==== The input

Organism: Homo sapiens
Source: Harmonizome dataset Roadmap Epigenomics Histone Modification Site Profiles
Set type: histone modification site profile
Association: gene-histone modification site profile associations by modification of histone near gene in cell or tissue
Measurement: histone DNA-binding by ChIP-seq

Genes (2163):
AADACL3, AADAT, AAGAB, AARSD1, ABCB4, ABCC8, ABHD14A, ABHD14A-ACY1, ABHD14B, ABI3, ABITRAM, ABL1, ABL2, ABLIM1, ABT1, ACAD10, ACAD9, ACADM, ACAP1, ACBD5, ACCS, ACE, ACER3, ACSM6, ACSS1,
ACSS2, ACTA1, ACTMAP, ACTR5, ACTR6, ACY3, ADAM33, ADAMTS4, ADAMTSL1, ADAT1, ADAT2, ADCK2, ADCK5, ADCY8, ADD2, ADGRD2, ADGRE5, ADGRG6, ADHFE1, ADI1, ADRA1A, ADRB1, AFMID, AFTPH, AGA,
AGBL2, AGBL5, AGK, AGL, AGO3, AHR, AHSA1, AIRIM, AJM1, AK1, AK3, AKAIN1, AKAP9, AKR1B15, AKR7A2, ALAS1, ALDH18A1, ALDH1A3, ALDH1L1, ALDH6A1, ALDH9A1, ALDOA, ALDOC, ALG12, ALKBH3,
ALKBH6, ALKBH8, ALMS1, ALOX12, AMER2, AMIGO1, AMPD3, ANAPC15, ANAPC4, ANK2, ANKH, ANKK1, ANKRD13C, ANKRD13C-DT, ANKRD16, ANKRD29, ANKRD37, ANKRD39, ANKRD45, ANKS1B, ANKZF1, ANO2, ANO7, ANXA4, ANXA7,
AOX1, AP1G2, AP1M1, AP2M1, AP4B1, AP4E1, AP5Z1, APMAP, APOA1, APOBEC3B, APOL6, APPBP2, APRT, APTX, AQP11, ARFGAP1, ARFGEF2, ARFIP1, ARFIP2, ARHGAP9, ARHGEF16, ARID5B, ARL15, ARL16, ARL6,
ARMC10, ARMH1, ARPC4, ARPC4-TTLL3, ARRDC1-AS1, ARSA, ART5, ARTN, ASAP1, ASAP2, ASB1, ASB2, ASB7, ASB8, ASCC1, ASTE1, ASTN1, ASXL1, ATAD1, ATF1, ATF6B, ATG13, ATG16L2, ATG2A, ATG9A,
ATL2, ATOH1, ATP13A2, ATP13A5, ATP1A1-AS1, ATP2A3, ATP2B4, ATP2C1, ATP5MC1, ATP5MC2, ATP5MC3, ATP5PB, ATP5PO, ATP6V0A1, ATP6V0D1, ATP7B, ATP8A2, ATP8B1, ATP8B2, ATP8B5P, ATR, ATXN7L2, ATXN8OS, AUP1, AURKB,
AVEN, B2M, B3GALT5-AS1, B3GALT6, B3GAT3, B3GLCT, B4GALNT4, B4GALT2, B4GALT7, BACE1, BAG1, BAIAP3, BAP1, BBLN, BBS12, BCAM, BCAS2, BCKDK, BCL10, BCL2L12, BCL2L13, BCL6B, BCRP3, BCS1L, BDH2,
BDNF, BDNF-AS, BFAR, BHLHE23, BICC1, BICDL1, BIK, BIRC2, BLOC1S5, BLOC1S5-TXNDC5, BLTP2, BLVRB, BMAL1, BMI1, BMP5, BOC, BOD1L1, BOP1, BPHL, BPIFB3, BRAP, BRCA1, BRCA2, BRD1, BRD7,
BRD7P3, BRD9, BRIP1, BRIX1, BRPF1, BRSK2, BSDC1, BSN, BSN-DT, BSPRY, BTAF1, BTBD17, BTBD6, BTBD7, BTF3, BTK, BTRC, BUD13, BUD31, BYSL, BZW1, C10orf88, C11orf16, C11orf68, C12orf42,
C12orf60, C14orf132, C14orf93, C17orf100, C17orf58, C18ORF21, C18orf54, C19orf47, C19orf81, C1GALT1, C1orf21, C1orf74, C1S, C22orf23, C3orf36, C3orf49, C3orf70, C4orf33, C4orf51, C5orf22, C5orf34, C7orf33, C8orf33, C8orf48, CA13,
CA2, CABCOCO1, CABIN1, CABYR, CACFD1, CACNA1D, CACNB4, CACTIN-AS1, CALCA, CALCOCO1, CAMK2D, CAMK2N2, CAMKK1, CAMTA2, CAND2, CAP1, CAPN13, CAPN14, CAPN15, CAPZA1, CARD10, CASP8, CASP8AP2, CASP9, CASQ1,
CASQ2, CASR, CASTOR1, CBLB, CBLN3, CBLN4, CBX2, CBX6, CBX7, CC2D1B, CCDC121, CCDC124, CCDC134, CCDC137, CCDC140, CCDC141, CCDC157, CCDC159, CCDC163, CCDC167, CCDC170, CCDC183, CCDC3, CCDC43, CCDC6,
CCDC63, CCDC69, CCDC83, CCDC85A, CCDC87, CCDC97, CCKBR, CCL20, CCL25, CCNA1, CCNDBP1, CCNE1, CCNF, CCS, CCSER1, CCT6B, CD101, CD226, CD46, CD52, CD79A, CD9, CDC25A, CDC25C, CDC37L1,
CDC42BPB, CDC42EP4, CDCA5, CDCP1, CDH17, CDH20, CDH22, CDHR3, CDIPT, CDK15, CDK18, CDK19, CDK4, CDK5RAP3, CDKAL1, CDKL1, CDKL2, CDS1, CEACAM1, CELSR3, CENATAC, CENPF, CEP126, CEP131, CEP162,
CEP350, CEP72, CEP76, CEP85L, CES1P1, CES2, CFAP119, CFAP276, CFAP53, CFAP68, CFAP70, CFAP73, CFDP1, CFLAR-AS1, CH25H, CHAD, CHAMP1, CHCHD1, CHCHD4, CHCHD5, CHCHD6, CHD9, CHFR, CHKB, CHKB-CPT1B,
CHMP1B, CHMP2A, CHMP3, CHMP4C, CHMP5, CHN1, CHPF, CHRM5, CHRNA9, CHRNB2, CHST3, CHST4, CHSY3, CIAO2A, CIAO2B, CIAPIN1, CIART, CIB1, CIDECP1, CIMAP1C, CISD1, CIT, CITED1, CIZ1, CKLF,
CKLF-CMTM1, CLASRP, CLCF1, CLCN3, CLDN1, CLDN11, CLDN15, CLDN4, CLDN5, CLDN9, CLEC11A, CLEC14A, CLEC1A, CLEC6A, CLEC7A, CLGN, CLN6, CLNS1A, CLPTM1L, CLTA, CLTB, CLVS2, CLXN, CMC2, CMTM2,
CMTM5, CMTM6, CMTR2, CNGA3, CNN1, CNOT11, CNOT4, CNOT6, CNOT9, CNR1, CNST, CNTLN, CNTN4, CNTNAP2, CNTNAP5, CNTROB, COA6, COBLL1, COG8, COL12A1, COL14A1, COL17A1, COL20A1, COL24A1, COL7A1,
COLGALT2, COLQ, COMMD4, COPE, COPG1, COPG2, COPS3, COPS7A, COQ10B, COQ4, COQ5, COQ9, CORO1B, COTL1, COX10, COX11, COX4I1, COX5B, CPA5, CPAMD8, CPEB4, CPLANE1, CPNE2, CPNE7, CPOX,
CPQ, CPSF3, CPSF4, CPSF6, CPVL, CPXM1, CRABP1, CRACR2A, CRADD, CREB3L4, CREBRF, CRELD1, CRELD2, CRISPLD2, CROCC, CRPPA, CRYBG1, CRYBG2, CSF1, CSNK1D, CSNK1G1, CSPG4, CSRNP1, CST11, CST2,
CST9, CST9L, CTDP1, CTNNA2, CTNNBIP1, CTNND2, CTSK, CTU1, CTXN2, CTXN3, CUEDC2, CX3CL1, CXCL3, CXCL5, CYB561A3, CYB561D2, CYB5D2, CYB5R1, CYFIP1, CYLD, CYP51A1, CYP7B1, CYRIB, CYSTM1, CZIB,
DAAM1, DAAM2, DAB1, DANCR, DAOA, DAPK3, DARS1, DAZAP2, DBIL5P, DBN1, DBNDD1, DBX1, DCAF13, DCAF15, DCBLD2, DCHS2, DCK, DCLRE1B, DCTN6, DCUN1D1, DCUN1D2, DDB1, DDIT4L, DDN, DDX19B,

========

> **Your goal**:
Show every line of the data that includes the string "CKLF".

> **Written reply**:
CHMP1B, CHMP2A, CHMP3, CHMP4C, CHMP5, CHN1, CHPF, CHRM5, CHRNA9, CHRNB2, CHST3, CHST4, CHSY3, CIAO2A, CIAO2B, CIAPIN1, CIART, CIB1, CIDECP1, CIMAP1C, CISD1, CIT, CITED1, CIZ1, CKLF,
CKLF-CMTM1, CLASRP, CLCF1, CLCN3, CLDN1, CLDN11, CLDN15, CLDN4, CLDN5, CLDN9, CLEC11A, CLEC14A, CLEC1A, CLEC6A, CLEC7A, CLGN, CLN6, CLNS1A, CLPTM1L, CLTA, CLTB, CLVS2, CLXN, CMC2, CMTM2,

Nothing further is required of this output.